BEGIN

# Casp2
Organism: Rattus norvegicus (translated from human by orthology)
Evidence: text mining, prediction, high-throughput screens or automatic expansion of pathway diagrams; not curated as such by hand
Identifier: A0A8I6AMU2

Text-mined or predicted regulation:
1. Transcription factors without a cited paper, each regulates transcription of Casp2: Egr1, Fos, Prdm14, Tfap2c [PAZAR, DoRothEA confidence D]; Hnf4a [ARACNe-GTEx, PAZAR, DoRothEA confidence D]
Organism: Solanum tuberosum
Source: MapMan bin assignment (Mercator4 v7, UniTato)

Genes assigned to this bin (1):
- Soltu.DM.11G002720

MapMan bin: Cell division > cell cycle organisation > sister chromatid separation > spindle assembly checkpoint machinery > checkpoint protein *(TANMEI)
Identifier: 12.2.5.5.8
Parent terms: is a Cell division > cell cycle organisation > sister chromatid separation > spindle assembly checkpoint machinery
rxn05939: 2-oxoglutarate synthase (rev) | CO2 + H+ + Succinyl-CoA + Reducedferredoxin <-> CoA + 2-Oxoglutarate + Oxidizedferredoxin | cytosol | 1.2.7.3 | - | -
rxn05759: Reduced ferredoxin:H+ oxidoreductase | 2 Oxidizedferredoxin + H2 -> 2 H+ + 2 Reducedferredoxin | cytosol | 1.12.7.2 | - | -
rxn05937: Ferredoxin:NADP+ oxidoreductase | NADP + H+ + Reducedferredoxin <-> NADPH + Oxidizedferredoxin | cytosol | 1.18.1.2 | - | -
rxn05940: 2-oxobutanoate:ferredoxin 2-oxidoreductase (CoA-propionylating) | CoA + 2-Oxobutyrate + Oxidizedferredoxin <-> CO2 + H+ + Propionyl-CoA + Reducedferredoxin | cytosol | 1.2.7.1, 1.2.7.2 | - | -
rxn06200: Phosphoenolpyruvate:protein-L-histidine N-pros-phosphotransferase | Pyruvate + H+ + Protein N-pros-phosphohistidine -> Phosphoenolpyruvate + Protein histidine | cytosol | 2.7.3.9 | - | -
rxn00411: CTP:pyruvate O2-phosphotransferase | Phosphoenolpyruvate + CDP -> Pyruvate + CTP | cytosol | 2.7.1.40 | - | -
rxn10951: PDH2 | CoA + Pyruvate + FMN + H+ -> CO2 + Acetyl-CoA + FMNH2 | cytosol | 1.2.7.1 | - | -
rxn11007: TMDSf | 5-10-Methylenetetrahydrofolate + dUMP + FMNH2 <-> FMN + Tetrahydrofolate + dTMP | cytosol | 2.1.1.45 | - | -
rxn00685: 5,6,7,8-Tetrahydrofolate:NAD+ oxidoreductase | NAD + Tetrahydrofolate -> NADH + 3 H+ + Folate | cytosol | 1.5.1.3 | - | -
rxn00687: 5,6,7,8-Tetrahydrofolate:NADP+ oxidoreductase | NADP + Tetrahydrofolate -> NADPH + 3 H+ + Folate | cytosol | 1.5.1.3 | - | -
rxn90004 | Pyruvate + dCTP <-> Phosphoenolpyruvate + dCDP | cytosol | 2.7.1.40 | - | -
rxn00460: UTP:pyruvate O2-phosphotransferase | UDP + Phosphoenolpyruvate -> Pyruvate + UTP | cytosol | 2.7.1.40 | - | -
rxn90005 | Pyruvate + TTP <-> Phosphoenolpyruvate + dTDP | cytosol | 2.7.1.40 | - | -
rxn00517: ITP:pyruvate O2-phosphotransferase | Phosphoenolpyruvate + IDP -> Pyruvate + ITP | cytosol | 2.7.1.40 | - | -
rxn00557: ITP:D-fructose-6-phosphate 1-phosphotransferase | ITP + D-fructose-6-phosphate -> IDP + D-fructose-1,6-bisphosphate | cytosol | 2.7.1.11 | - | -
rxn08067: adentylate kinase (ITP) | AMP + ITP <-> ADP + IDP | cytosol | 2.7.4.3 | - | -
rxn01348: ITP:Sedoheptulose 7-phosphate 1-phosphotransferase | ITP + Sedoheptulose7-phosphate -> IDP + Sedoheptulose 1,7-bisphosphate | cytosol | 2.7.1.11 | - | -
rxn00556: UTP:D-fructose-6-phosphate 1-phosphotransferase | UTP + D-fructose-6-phosphate -> UDP + D-fructose-1,6-bisphosphate | cytosol | 2.7.1.11 | - | -
rxn01347: UTP:Sedoheptulose 7-phosphate 1-phosphotransferase | UTP + Sedoheptulose7-phosphate -> UDP + Sedoheptulose 1,7-bisphosphate | cytosol | 2.7.1.11 | - | -
rxn09486: UDP-N-acetylglucosamine diphosphorylase | UTP + N-Acetyl-D-glucosamine1-phosphate <-> PPi + UDP-N-acetyl-D-galactosamine | cytosol | 2.7.7.23 | - | -
rxn09340: UDP-N-acetyl-D-galactosamine pyrophosphohydrolase (periplasm) | H2O + UDP-N-acetyl-D-galactosamine -> UMP + N-Acetyl-D-galactosamine 1-phosphate | cytosol | 3.6.1.45 | - | -
rxn03902: UDPMurAc(oyl-L-Ala-D-gamma-Glu-L-Lys-D-Ala-D-Ala):undecaprenyl- | Undecaprenylphosphate + UDP-N-acetylmuramoyl-L-alanyl-D-glutamyl-L-lysyl-D-alanyl-D-alanine <-> UMP + N-acetylmuramoyl-L-alanyl-D-glutamyl-L-lysyl-D-alanyl-D-alanine-diphosphoundecaprenol | cytosol | 2.7.8.13 | - | -
rxn03405: UDP-N-acetylglucosamine-N-acetylmuramyl-(pentapeptide)pyrophosphoryl-undecaprenol N-acetylglucosamine transferase | UDP-N-acetylglucosamine + N-acetylmuramoyl-L-alanyl-D-glutamyl-L-lysyl-D-alanyl-D-alanine-diphosphoundecaprenol <-> UDP + Undecaprenyl-diphospho-N-acetylmuramoyl-(N-acetylglucosamine)-L-alanyl-D-glutamyl-L-lysyl-D-alanyl-D-alanine | cytosol | 2.4.1.227 | - | -
rxn03406: Undecaprenyl-diphospho-N-acetylmuramoyl-(N-acetylglucosamine)- | ATP + NH3 + Undecaprenyl-diphospho-N-acetylmuramoyl-(N-acetylglucosamine)-L-alanyl-D-glutamyl-L-lysyl-D-alanyl-D-alanine -> ADP + Phosphate + H+ + Undecaprenyl-diphospho-N-acetylmuramoyl-(N-acetylglucosamine)-L-alanyl-D-glutaminyl-L-lysyl-D-alanyl-D-alanine | cytosol | 6.3.1.2 | - | -
rxn00554: CTP:D-fructose-6-phosphate 1-phosphotransferase | CTP + D-fructose-6-phosphate -> CDP + D-fructose-1,6-bisphosphate | cytosol | 2.7.1.11 | - | -
rxn01346: CTP:Sedoheptulose 7-phosphate 1-phosphotransferase | CTP + Sedoheptulose7-phosphate -> CDP + Sedoheptulose 1,7-bisphosphate | cytosol | 2.7.1.11 | - | -
rxn09237: ribonucleoside-triphosphate reductase (CTP) (flavodoxin) | CTP + flavodoxin (reduced) <-> H2O + dCTP + flavodoxin (oxidized) | cytosol | - | - | -
rxn08519: flavodoxin reductase (NADPH) | NADPH + H+ + flavodoxin (oxidized) <-> NADP + flavodoxin (reduced) | cytosol | 1.18.1.2 | - | -
rxn09235: ribonucleoside-triphosphate reductase (ATP) (flavodoxin) | ATP + flavodoxin (reduced) <-> H2O + dATP + flavodoxin (oxidized) | cytosol | - | - | -
rxn10003: phosphopantothenate-cysteine ligase | CTP + L-Cysteine + 4-phosphopantothenate -> Phosphate + H+ + CDP + (R)-4'-Phosphopantothenoyl-L-cysteine | cytosol | 6.3.2.5 | - | -
rxn03194: (S)-2-Aceto-2-hydroxybutanoate pyruvate-lyase (carboxylating) | 2-Oxobutyrate + 2-Hydroxyethyl-ThPP -> TPP + 2-Aceto-2-hydroxybutanoate | cytosol | 2.2.1.6 | - | -
rxn04676: D-xylulose-5-phosphate:thiamin diphosphate | TPP + D-Xylulose5-phosphate <-> Glyceraldehyde3-phosphate + 2-(1,2-Dihydroxyethyl)-TPP | cytosol | 2.2.1.1, 2.2.1.3 | - | -
rxn04678: D-Sedoheptulose-7-phosphate:thiamin diphosphate | TPP + Sedoheptulose7-phosphate <-> ribose-5-phosphate + 2-(1,2-Dihydroxyethyl)-TPP | cytosol | 2.2.1.1 | - | -
rxn00547: ATP:D-fructose 6-phosphotransferase | ATP + D-Fructose -> ADP + D-fructose-6-phosphate | cytosol | 2.7.1.1, 2.7.1.4 | - | -
rxn00551: Pyrophosphate:D-fructose-6-phosphate 1-phosphotransferase | PPi + D-fructose-6-phosphate -> Phosphate + H+ + D-fructose-1,6-bisphosphate | cytosol | 2.7.1.90 | - | -
rxn00558: D-Glucose-6-phosphate ketol-isomerase | D-glucose-6-phosphate <-> D-fructose-6-phosphate | cytosol | 5.3.1.9 | - | -
rxn00559: D-Mannose-6-phosphate ketol-isomerase | D-mannose-6-phosphate <-> D-fructose-6-phosphate | cytosol | 5.3.1.8 | - | -
rxn00608: 6-Phospho-beta-D-glucosyl-(1,4)-D-gluxose glucohydrolase | H2O + cellobiose 6-phoshate -> D-Glucose + D-glucose-6-phosphate | cytosol | 3.2.1.86 | - | -
rxn08129: Amylomaltase (maltohexaose) | Maltose + Maltohexaose <-> D-Glucose + Maltoheptaose | cytosol | 2.4.1.25 | - | -
rxn09502: Glucokinase | ATP + D-Glucose -> ADP + beta-D-Glucose 6-phosphate | cytosol | 2.7.1.2 | - | -
rxn09978: beta-glucosidase (methyl-alpha-D-glucoside) | H2O + alpha-Methyl-D-glucoside <-> D-Glucose + Methanol | cytosol | 3.2.1.21 | - | -
rxn09979: beta-glucosidase | H2O + beta-Methylglucoside <-> D-Glucose + Methanol | cytosol | 3.2.1.21 | - | -
rxn06196: Protein-L-glutamate-O4-methyl-ester acylhydrolase | H2O + Protein glutamate methyl ester <-> H+ + Methanol + Protein glutamate | cytosol | 3.1.1.61 | - | -
rxn06195: S-Adenosyl-L-methionine:protein-L-glutamate O-methyltransferase | S-Adenosyl-L-methionine + Protein glutamate -> S-Adenosyl-homocysteine + Protein glutamate methyl ester | cytosol | 2.1.1.80 | - | -
rxn00622: Glycerophosphodiester glycerophosphohydrolase | H2O + Glycerophosphodiester -> Alcohol + Glycerol-3-phosphate | cytosol | 3.1.4.46 | - | -
rxn12013: thiol-containing-reductant:hydroperoxide oxidoreductase | H2O + Alcohol + R-S-S-R -> 2 RSH + ROOH | cytosol | 1.11.1.15 | - | -
rxn07199: thiol-containing-reductant:hydroperoxide oxidoreductase | 2 RSH + ROOH <-> H2O + ROH + R-S-S-R | cytosol | 1.11.1.15 | - | -
rxn05269: G3POA_BS | Glycerol-3-phosphate + 0.1 Palmitoyl-CoA + 0.03 strcoa + 0.03 Myristoyl-CoA + 0.07 fa11coa + 0.17 fa12coa + 0.01 fa1coa + 0.2 fa3coa + 0.34 fa4coa + 0.05 fa6coa <-> CoA + 0.01 1ag3p_BS | cytosol | 2.3.1.15 | - | -
rxn10410: glycerol-3-phosphate O-acyltransferase | Glycerol-3-phosphate + 0.1 Palmitoyl-CoA + 0.03 strcoa + 0.03 Myristoyl-CoA + 0.07 Iso-C17:0 CoA + 0.17 Anteiso-C17:0 CoA + 0.01 Iso-C14:0 CoA + 0.2 Iso-C15:0 CoA + 0.34 Anteiso-C15:0 CoA + 0.05 Iso-C16:0 CoA <-> CoA + 0.01 1ag3p_BS | cytosol | 2.3.1.15 | - | -
rxn08546: glycerol-3-phosphate acyltransferase (C12:0) | Glycerol-3-phosphate + Dodecanoyl-ACP -> ACP + 1-dodecanoyl-sn-glycerol 3-phosphate | cytosol | 2.3.1.15 | - | -
rxn08085: 1-tetradec-7-enoyl-sn-glycerol 3-phosphate O-acyltransferase (n-C14:1) | Tetradecenoyl-ACP + 1-tetradec-7-enoyl-sn-glycerol 3-phosphate <-> ACP + 1,2-ditetradec-7-enoyl-sn-glycerol 3-phosphate | cytosol | 2.3.1.51 | - | -
rxn08089: 1-octadec-7-enoyl-sn-glycerol 3-phosphate O-acyltransferase (n-C18:1) | Octadecenoyl-ACP + 1-octadec-11-enoyl-sn-glycerol 3-phosphate <-> ACP + 1,2-dioctadec-11-enoyl-sn-glycerol 3-phosphate | cytosol | 2.3.1.51 | - | -
rxn08548: glycerol-3-phosphate acyltransferase (C14:1) | Glycerol-3-phosphate + Tetradecenoyl-ACP <-> ACP + 1-tetradec-7-enoyl-sn-glycerol 3-phosphate | cytosol | 2.3.1.15 | - | -
rxn08552: glycerol-3-phosphate acyltransferase (C18:1) | Glycerol-3-phosphate + Octadecenoyl-ACP <-> ACP + 1-octadec-11-enoyl-sn-glycerol 3-phosphate | cytosol | 2.3.1.15 | - | -
rxn08802: Lysophospholipase L1 (2-acylglycerophosphotidate, n-C18:1) (periplasm) | H2O + 1-octadec-11-enoyl-sn-glycerol 3-phosphate -> H+ + Glycerol-3-phosphate + octadecenoate | cytosol | 3.1.1.5 | - | -
rxn08547: glycerol-3-phosphate acyltransferase (C14:0) | Glycerol-3-phosphate + Myristoyl-ACP -> ACP + 1-tetradecanoyl-sn-glycerol 3-phosphate | cytosol | 2.3.1.15 | - | -
rxn08084: 1-tetradecanoyl-sn-glycerol 3-phosphate O-acyltransferase (n-C14:0) | Myristoyl-ACP + 1-tetradecanoyl-sn-glycerol 3-phosphate -> ACP + 1,2-ditetradecanoyl-sn-glycerol 3-phosphate | cytosol | 2.3.1.51 | - | -
rxn08797: Lysophospholipase L1 (2-acylglycerophosphotidate, n-C14:0) (periplasm) | H2O + 1-tetradecanoyl-sn-glycerol 3-phosphate -> H+ + Glycerol-3-phosphate + Myristic acid | cytosol | 3.1.1.5 | - | -
rxn08549: glycerol-3-phosphate acyltransferase (C16:0) | Glycerol-3-phosphate + Palmitoyl-ACP -> ACP + 1-hexadecanoyl-sn-glycerol 3-phosphate | cytosol | 2.3.1.15 | - | -
rxn08086: 1-hexadecanoyl-sn-glycerol 3-phosphate O-acyltransferase (n-C16:0) | Palmitoyl-ACP + 1-hexadecanoyl-sn-glycerol 3-phosphate -> ACP + 1,2-dihexadecanoyl-sn-glycerol 3-phosphate | cytosol | 2.3.1.51 | - | -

END

=== Activity ===
Keep both end lines and retype everything in the records above from the line containing "rxn00517: ITP:pyruvate O2-phosphotransferase" through the line containing "rxn00557: ITP:D-fructose-6-phosphate 1-phosphotransferase", exactly, with nothing else.

=== Solved problem ===
rxn00517: ITP:pyruvate O2-phosphotransferase | Phosphoenolpyruvate + IDP -> Pyruvate + ITP | cytosol | 2.7.1.40 | - | -
rxn00557: ITP:D-fructose-6-phosphate 1-phosphotransferase | ITP + D-fructose-6-phosphate -> IDP + D-fructose-1,6-bisphosphate | cytosol | 2.7.1.11 | - | -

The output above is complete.